Апостол Павел не говорит, что любовь справедлива, а говорит, что она милосерда, долготерпелива. Когда в тяжелую, в горькую минуту раскаяния я бегу к другу, я вовсе не справедливости хочу от него. Справедливость мне обязан дать квартальный, ежели он порядочный человек; от друга я жду не осуждения, не ругательства, не казни, а теплого участия и восстановления меня любовью, от него я жду, что он половину моей ноши возьмет на себя, что он скроет от меня свою чистоту.

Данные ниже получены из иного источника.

CCDC127, CCDC13, CCDC134, CCDC136, CCDC137, CCDC138, CCDC14, CCDC142, CCDC146, CCDC148, CCDC15, CCDC150, CCDC157, CCDC159, CCDC163, CCDC166, CCDC167, CCDC169, CCDC170, CCDC171, CCDC174, CCDC175, CCDC177, CCDC18, CCDC180,
CCDC181, CCDC183, CCDC184, CCDC185, CCDC186, CCDC191, CCDC194, CCDC22, CCDC24, CCDC25, CCDC28A, CCDC28A-AS1, CCDC28B, CCDC3, CCDC30, CCDC32, CCDC34, CCDC38, CCDC39, CCDC40, CCDC42, CCDC43, CCDC47, CCDC51, CCDC57,
CCDC59, CCDC6, CCDC61, CCDC62, CCDC63, CCDC66, CCDC68, CCDC69, CCDC7, CCDC71, CCDC71L, CCDC74A, CCDC77, CCDC82, CCDC83, CCDC85A, CCDC85B, CCDC85C, CCDC86, CCDC87, CCDC88A, CCDC88B, CCDC88C, CCDC9, CCDC90B,
CCDC91, CCDC92, CCDC93, CCDC97, CCER2, CCHCR1, CCL17, CCL19, CCL22, CCL24, CCL25, CCL27, CCL28, CCL3L1, CCL4, CCL4L1, CCM2, CCM2L, CCN1, CCN3, CCN5, CCNA2, CCNB1, CCNB1IP1, CCNB2,
CCNC, CCND1, CCND2, CCND3, CCNDBP1, CCNE1, CCNE2, CCNF, CCNG1, CCNG2, CCNH, CCNI, CCNJ, CCNJL, CCNK, CCNL1, CCNL2, CCNO, CCNQ, CCNT1, CCNT2, CCNY, CCNYL1, CCP110, CCPG1,
CCR1, CCR10, CCR5, CCR7, CCRL2, CCS, CCSAP, CCSER1, CCSER2, CCT2, CCT3, CCT4, CCT5, CCT6A, CCT6B, CCT7, CCT8, CCZ1, CCZ1B, CD109, CD151, CD164, CD200, CD200R1, CD226,
CD24, CD244, CD247, CD248, CD274, CD2AP, CD2BP2, CD300A, CD300C, CD300H, CD300LB, CD300LD, CD300LF, CD300LG, CD302, CD320, CD33, CD34, CD37, CD3E, CD4, CD40, CD44, CD46, CD47,
CD48, CD55, CD58, CD59, CD6, CD63, CD68, CD7, CD70, CD72, CD74, CD79B, CD80, CD81, CD82, CD83, CD86, CD8A, CD99, CD99L2, CDADC1, CDAN1, CDC123, CDC14A, CDC14B,
CDC16, CDC20, CDC20B, CDC23, CDC25A, CDC25B, CDC25C, CDC26, CDC27, CDC34, CDC37, CDC37L1, CDC40, CDC42, CDC42BPB, CDC42BPG, CDC42EP2, CDC42EP3, CDC42EP4, CDC42SE1, CDC42SE2, CDC45, CDC50A, CDC5L, CDC6,
CDC7, CDC73, CDCA2, CDCA3, CDCA4, CDCA5, CDCA7, CDCA7L, CDCA8, CDCP2, CDH1, CDH15, CDH17, CDH2, CDH20, CDH22, CDH23, CDH24, CDH26, CDH3, CDH5, CDH7, CDHR1, CDHR2, CDHR3,
CDIN1, CDIP1, CDIPT, CDK1, CDK10, CDK11A, CDK11B, CDK12, CDK13, CDK14, CDK16, CDK17, CDK18, CDK19, CDK2, CDK20, CDK2AP1, CDK2AP2, CDK3, CDK4, CDK5, CDK5R1, CDK5RAP1, CDK5RAP2, CDK5RAP3,
CDK6, CDK7, CDK8, CDK9, CDKL1, CDKL2, CDKL3, CDKL5, CDKN1A, CDKN1B, CDKN1C, CDKN2A, CDKN2AIP, CDKN2C, CDKN2D, CDKN3, CDNF, CDO1, CDON, CDPF1, CDR2, CDR2L, CDS1, CDS2, CDT1,
CDV3, CDX1, CDX2, CDYL, CDYL2, CEACAM19, CEACAM21, CEACAM4, CEACAM5, CEACAM7, CEBPA, CEBPB, CEBPD, CEBPE, CEBPG, CEBPZ, CEBPZOS, CECR2, CELA3B, CELF1, CELF2, CELF4, CELF5, CELF6, CELSR1,
CELSR2, CELSR3, CEMIP, CEMIP2, CEMP1, CENATAC, CENPA, CENPB, CENPBD1P, CENPC, CENPE, CENPF, CENPH, CENPI, CENPK, CENPL, CENPM, CENPN, CENPO, CENPP, CENPQ, CENPS, CENPS-CORT, CENPT, CENPU,
CENPV, CENPW, CENPX, CEP104, CEP112, CEP120, CEP131, CEP135, CEP15, CEP152, CEP162, CEP164, CEP170, CEP19, CEP192, CEP20, CEP250, CEP290, CEP295, CEP350, CEP41, CEP43, CEP44, CEP55, CEP57,
CEP57L1, CEP63, CEP68, CEP70, CEP72, CEP76, CEP78, CEP83, CEP85, CEP85L, CEP89, CEP95, CEP97, CEPT1, CERCAM, CERK, CERKL, CERS1, CERS2, CERS4, CERS5, CERS6, CERT1, CES2, CETN2,
CETN3, CFAP100, CFAP119, CFAP144, CFAP157, CFAP161, CFAP184, CFAP20, CFAP206, CFAP20DC, CFAP210, CFAP221, CFAP251, CFAP263, CFAP276, CFAP298, CFAP298-TCP10L, CFAP299, CFAP36, CFAP410, CFAP418, CFAP43, CFAP46, CFAP53, CFAP54,
CFAP57, CFAP58, CFAP61, CFAP65, CFAP68, CFAP69, CFAP70, CFAP73, CFAP77, CFAP96, CFAP97, CFAP97D1, CFAP99, CFB, CFD, CFDP1, CFL1, CFL2, CFLAR, CFP, CFTR, CGAS, CGB7, CGGBP1, CGN,
CGREF1, CGRRF1, CH25H, CHAC1, CHAC2, CHAD, CHAF1A, CHAF1B, CHAMP1, CHAT, CHCHD1, CHCHD10, CHCHD2, CHCHD3, CHCHD4, CHCHD5, CHCHD6, CHCHD7, CHCT1, CHD1, CHD1L, CHD2, CHD3, CHD4, CHD6,
CHD7, CHD8, CHD9, CHEK1, CHEK2, CHERP, CHFR, CHGB, CHI3L1, CHIC2, CHID1, CHIT1, CHKA, CHKB, CHKB-CPT1B, CHL1, CHLSN, CHML, CHMP1A, CHMP1B, CHMP2A, CHMP2B, CHMP3, CHMP4A, CHMP4B,
CHMP4C, CHMP5, CHMP6, CHMP7, CHN1, CHORDC1, CHP1, CHPF, CHPF2, CHPT1, CHRAC1, CHRD, CHRDL1, CHRM3, CHRM4, CHRNA3, CHRNA4, CHRNA5, CHRNB2, CHRNB4, CHRNE, CHST1, CHST10, CHST11, CHST12,
CHST13, CHST14, CHST2, CHST5, CHST6, CHST7, CHSY1, CHSY3, CHTF18, CHTF8, CHTOP, CHUK, CHURC1, CHURC1-FNTB, CIAO1, CIAO2A, CIAO2B, CIAO3, CIAPIN1, CIART, CIB1, CIB2, CIB3, CIBAR1, CIC,
CIDEA, CIDEB, CILK1, CILP2, CIMAP1B, CIMAP1D, CIMIP1, CIMIP2C, CIMIP6, CINP, CIP2A, CIPC, CIRBP, CIROZ, CIRSR, CISD1, CISD2, CISD3, CISH, CIT, CITED1, CITED2, CITED4, CIZ1, CKAP2,
CKAP2L, CKAP4, CKAP5, CKB, CKLF, CKLF-CMTM1, CKM, CKS1B, CKS2, CLASP1, CLASP2, CLASRP, CLBA1, CLCA1, CLCC1, CLCF1, CLCN1, CLCN2, CLCN3, CLCN5, CLCN6, CLCN7, CLDN1, CLDN10, CLDN11,
CLDN12, CLDN16, CLDN20, CLDN23, CLDN3, CLDN4, CLDN6, CLDN7, CLDND1, CLDND2, CLEC10A, CLEC11A, CLEC12A, CLEC16A, CLEC2L, CLEC3B, CLEC4A, CLEC4C, CLEC4D, CLGN, CLHC1, CLIC1, CLIC3, CLIC4, CLIC6,
CLINT1, CLIP1, CLIP2, CLIP3, CLIP4, CLK1, CLK2, CLK3, CLK4, CLMN, CLN3, CLN5, CLN6, CLN8, CLNK, CLNS1A, CLOCK, CLP1, CLPB, CLPP, CLPS, CLPSL2, CLPTM1, CLPTM1L, CLPX,
CLSPN, CLSTN1, CLSTN3, CLTA, CLTB, CLTC, CLTCL1, CLU, CLUH, CLUL1, CLXN, CLYBL, CMAS, CMBL, CMC1, CMC2, CMC4, CMIP, CMPK1, CMPK2, CMSS1, CMTM2, CMTM3, CMTM4, CMTM6,
CMTM7, CMTM8, CMTR1, CMTR2, CNBD2, CNBP, CNDP2, CNEP1R1, CNGA1, CNGA4, CNGB1, CNIH1, CNIH2, CNIH3, CNIH4, CNKSR2, CNKSR3, CNMD, CNN2, CNN3, CNNM2, CNNM3, CNNM4, CNOT1, CNOT10,
CNOT11, CNOT12, CNOT2, CNOT3, CNOT4, CNOT6, CNOT6L, CNOT7, CNOT8, CNOT9, CNP, CNPPD1, CNPY1, CNPY2, CNPY3, CNPY4, CNR1, CNR2, CNRIP1, CNST, CNTD1, CNTLN, CNTN2, CNTNAP2, CNTNAP3B,
CNTRL, CNTROB, COA1, COA3, COA4, COA5, COA6, COA7, COA8, COASY, COBLL1, COCH, COG1, COG2, COG3, COG4, COG5, COG6, COG7, COG8, COIL, COL13A1, COL14A1, COL16A1, COL17A1,
COL19A1, COL1A1, COL20A1, COL21A1, COL23A1, COL24A1, COL27A1, COL28A1, COL2A1, COL4A2, COL6A1, COL6A2, COL7A1, COL8A2, COL9A2, COL9A3, COLEC11, COLGALT1, COLGALT2, COMMD1, COMMD10, COMMD2, COMMD3, COMMD3-BMI1, COMMD4,
COMMD5, COMMD6, COMMD7, COMMD8, COMMD9, COMT, COMTD1, COP1, COPA, COPB1, COPB2, COPE, COPG1, COPG2, COPRS, COPS2, COPS3, COPS4, COPS5, COPS6, COPS7A, COPS7B, COPS8, COPS9, COPZ1,
COPZ2, COQ10A, COQ10B, COQ2, COQ3, COQ4, COQ5, COQ6, COQ7, COQ8A, COQ8B, COQ9, CORIN, CORO1A, CORO1B, CORO1C, CORO2A, CORO6, CORO7, CORO7-PAM16, CORT, COTL1, COX10, COX11, COX14,
COX15, COX17, COX18, COX19, COX20, COX4I1, COX5A, COX5B, COX6A1, COX6B1, COX6B2, COX6C, COX7A2, COX7A2L, COX7C, COX8A, COXFA4, COXFA4L2, COXFA4L3, CPA1, CPA3, CPA5, CPAMD8, CPAP, CPB1,
CPD, CPE, CPEB1, CPEB2, CPEB3, CPEB4, CPED1, CPLANE1, CPLANE2, CPLX1, CPLX2, CPM, CPN1, CPNE1, CPNE2, CPNE3, CPNE5, CPNE7, CPNE8, CPOX, CPPED1, CPQ, CPSF1, CPSF2, CPSF3,
CPSF4, CPSF4L, CPSF6, CPSF7, CPT1A, CPT1B, CPT1C, CPT2, CPTP, CPXM1, CR1, CRABP1, CRABP2, CRACD, CRACDL, CRACR2A, CRACR2B, CRADD, CRAMP1, CRAT, CRB1, CRBN, CRCP, CREB1, CREB3,
CREB3L1, CREB3L2, CREB3L3, CREB3L4, CREB5, CREBBP, CREBL2, CREBRF, CREBZF, CREG1, CREG2, CRELD1, CRELD2, CREM, CRHR1, CRIM1, CRIP1, CRIP2, CRIPAK, CRIPT, CRISPLD1, CRISPLD2, CRK, CRKL, CRLF1,
CRLF3, CRLS1, CRMP1, CRNKL1, CROCC, CROCC2, CROT, CRPPA, CRTAC1, CRTAP, CRTC1, CRTC2, CRTC3, CRY1, CRY2, CRYBG1, CRYBG3, CRYGN, CRYL1, CRYZ, CRYZL1, CS, CSAD, CSDC2, CSDE1,
CSE1L, CSF1R, CSF2RA, CSF2RB, CSF3R, CSGALNACT1, CSGALNACT2, CSH1, CSK, CSKMT, CSNK1A1, CSNK1D, CSNK1E, CSNK1G1, CSNK1G2, CSNK1G3, CSNK2A1, CSNK2A2, CSNK2B, CSPG5, CSPP1, CSRNP1, CSRNP2, CSRP1, CSRP2,
CST3, CST7, CST9, CSTB, CSTF1, CSTF2, CSTF2T, CSTF3, CSTPP1, CT62, CTAGE1, CTBP1, CTBP2, CTBS, CTC1, CTCF, CTDNEP1, CTDP1, CTDSP1, CTDSP2, CTDSPL, CTDSPL2, CTH, CTHRC1, CTIF,
CTNNA1, CTNNA2, CTNNA3, CTNNAL1, CTNNB1, CTNNBIP1, CTNNBL1, CTNS, CTPS1, CTR9, CTRB1, CTRB2, CTRC, CTSA, CTSB, CTSC, CTSD, CTSF, CTSG, CTSH, CTSK, CTSV, CTSW, CTSZ, CTTN,
CTTNBP2, CTTNBP2NL, CTU1, CTU2, CTXN1, CUBN, CUEDC1, CUEDC2, CUL1, CUL2, CUL3, CUL4A, CUL4B, CUL5, CUL7, CUL9, CUTA, CUTC, CUX1, CUX2, CWC15, CWC22, CWC25, CWC27, CWF19L1,
CWF19L2, CX3CR1, CXADR, CXCL1, CXCL12, CXCL16, CXCL2, CXCL3, CXCL6, CXCL8, CXCR2, CXCR3, CXCR4, CXCR5, CXorf38, CXorf58, CXorf65, CXXC1, CXXC5, CYB561, CYB561A3, CYB561D1, CYB561D2, CYB5A, CYB5B,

Если я в человеке люблю только его идею, а не люблю человека, а люблю идею. Такую теоретическую симпатию можно иметь к книге, к художественному произведению; но с человеком я мало соединен общим признанием нескольких истин, тем более, что всякий несумасшедший должен признать истину. Если б достаточно было одного отвлеченного согласия мыслей, то все умные люди были бы друзья. Не только ума недостаточно для сближения, но даже гения: я могу благоговеть перед Гёте – но что бы мы с ним стали делать, если б жизнь свела нас? Не всякому дан свыше талант быть Эккерманом или Лас-Казом.
Справедливость – высшее достоинство судьи, но судья перестает быть человеком, пока он сидит на судейском стуле; он непогрешающий орган законодательства, он язык, но не он разум, не он воля, разум – закон. Чем более он верит, что он судья, что преступник подсудимый, что в законе решено трудное уравнение прошедших событий с грядущими истязаниями, тем незыблемее должна быть его справедливость.
Когда люди не были так разборчивы, как теперь, и были полны наивной веры, они без малейшего раздумья водили на казнь во имя всякой идеи и во имя всякого убеждения. За что погибли тысячи и тысячи еретиков? За то, что одни уверяли, что 2 х 2 три, а другие твердо знали, что 2 х 2 пять, и жарили за это целыми стадами честных испанцев, немцев, голландцев, и неумытные судьи, возвращаясь домой, говорили: «Что делать: справедливость выше всего, pereat mundus et fiat justitia», – и кротко засыпали с чистой совестью на мягких подушках, забывая запах подожженного мяса[69].